The short answer is yes: medical cannabis can interact with some other medicines, but this is not something patients need to panic about or try to solve alone. For many people, the interaction conversation is a normal part of specialist prescribing: tell the clinician what you take, and they can check what matters.
NHS patient information on medical cannabis says CBD and THC can affect how other medicines work. That is a reason to be open with the prescriber, not a reason to scare yourself with half-understood lists of possible combinations. Prescribed medical cannabis is considered alongside your condition, your current medicines, your previous side effects, your risk factors, and the reason other treatments have or have not worked for you.
This guide is not an interaction checker. It cannot tell you that a medicine combination is suitable for you, and it does not tell you to start, stop, or change anything. The aim is simpler: help you turn up with the right information so the specialist prescriber, pharmacist, or clinical team can guide you properly.
For the wider prescription pathway, read MCPH’s guide to how the medical cannabis prescription process works in the UK. For site-wide boundaries, see the MCPH medical disclaimer and editorial policy.
Why interactions matter with medical cannabis
An interaction is what happens when one medicine affects another medicine’s action, side effects, or risk profile. With medical cannabis, the main practical point is that both CBD and THC can matter, and the risk is not the same for every patient.

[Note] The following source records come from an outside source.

scyllo-Inositol <=> 2,4,6/3,5-Pentahydroxycyclohexanone. scyllo-Inositol + NADP+ <=> 2,4,6/3,5-Pentahydroxycyclohexanone + NADPH + H+ (R09954, EC 1.1.1.-). Catalysed by scyllo-inositol 2-dehydrogenase (NADP+): LC071_17500.
3,24-Dioxocholest-4-en-26-oyl-CoA <=> 3-Oxochol-4-en-24-oyl-CoA. 3,24-Dioxocholest-4-en-26-oyl-CoA + CoA <=> 3-Oxochol-4-en-24-oyl-CoA + Propanoyl-CoA (R13467, EC 2.3.1.16). Catalysed by acetyl-CoA acyltransferase: LC071_07335.
3,22-Dioxochol-4-en-24-oyl-CoA <=> 3-Oxopregnene-20-carboxyl-CoA. 3,22-Dioxochol-4-en-24-oyl-CoA + CoA <=> 3-Oxopregnene-20-carboxyl-CoA + Acetyl-CoA (R13471, EC 2.3.1.16). Catalysed by acetyl-CoA acyltransferase: LC071_07335.
3-[(3aS,4S,5R,7aS)-5-Hydroxy-7a-methyl-1-oxooctahydro-1H-inden-4-yl]-3-oxopropanoyl-CoA <=> (3aS,4S,5R,7aS)-5-Hydroxy-7a-methyl-1-oxooctahydro-1H-indene-4-carboxyl-CoA + Acetyl-CoA. 3-[(3aS,4S,5R,7aS)-5-Hydroxy-7a-methyl-1-oxooctahydro-1H-inden-4-yl]-3-oxopropanoyl-CoA + CoA <=> (3aS,4S,5R,7aS)-5-Hydroxy-7a-methyl-1-oxooctahydro-1H-indene-4-carboxyl-CoA + Acetyl-CoA (R13479, EC 2.3.1.16). Catalysed by acetyl-CoA acyltransferase: LC071_07335.
9-Carboxy-6-methyl-3,7-dioxononanoyl-CoA <=> 7-Carboxy-4-methyl-5-oxoheptanoyl-CoA. 9-Carboxy-6-methyl-3,7-dioxononanoyl-CoA + CoA <=> 7-Carboxy-4-methyl-5-oxoheptanoyl-CoA + Acetyl-CoA (R13483, EC 2.3.1.16). Catalysed by acetyl-CoA acyltransferase: LC071_07335.

Other genes on the map
kduI (LC071_01325): 5-dehydro-4-deoxy-D-glucuronate isomerase [K01815; EC 5.3.1.17]
LC071_01280: cupin domain-containing protein [K26933; EC 4.2.99.25]

This pathway is Microbial metabolism in diverse environments - Guptibacillus hwajinpoensis.
KEGG pathway phj01120

Modules complete in this genome
Formaldehyde assimilation, ribulose monophosphate pathway (M00345)
Pentose phosphate pathway, non-oxidative phase, fructose-6P => ribose-5P (M00007)
Phosphate acetyltransferase-acetate kinase pathway, acetyl-CoA => acetate (M00579)
Pentose phosphate pathway, archaea, fructose-6P => ribose-5P (M00580)
CAM (Crassulacean acid metabolism), dark (M00168)

Related pathways
Glycolysis / Gluconeogenesis; Citrate cycle (TCA cycle); Pentose phosphate pathway; Fructose and mannose metabolism; Ascorbate and aldarate metabolism; Purine metabolism; Glycine, serine and threonine metabolism; Lysine biosynthesis; Lysine degradation; Tyrosine metabolism; Phenylalanine metabolism; Benzoate degradation; Inositol phosphate metabolism; Pyruvate metabolism; Chloroalkane and chloroalkene degradation; Naphthalene degradation; Aminobenzoate degradation; Glyoxylate and dicarboxylate metabolism; Styrene degradation; Methane metabolism; Vitamin B6 metabolism; Nicotinate and nicotinamide metabolism; Pinene, camphor and geraniol degradation; Nitrogen metabolism; Sulfur metabolism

That does not mean every patient taking another medicine has a serious interaction risk. It means the prescriber needs to do the ordinary medicines work: look at what you take, what conditions you have, what has caused problems before, and whether anything needs monitoring. A patient taking several medicines, living with a condition that needs close monitoring, or already dealing with dizziness, tiredness, mood changes, memory issues, falls, or impairment may simply need a more careful review.
NHS medical cannabis information lists possible side effects that include tiredness, dizziness, mood or behaviour changes, feeling high, hallucinations, and suicidal thoughts. Those details are worth sharing with the clinical team, especially if another medicine also affects alertness, mood, sleep, balance, or thinking. They are not a reason to assume medical cannabis is automatically unsuitable.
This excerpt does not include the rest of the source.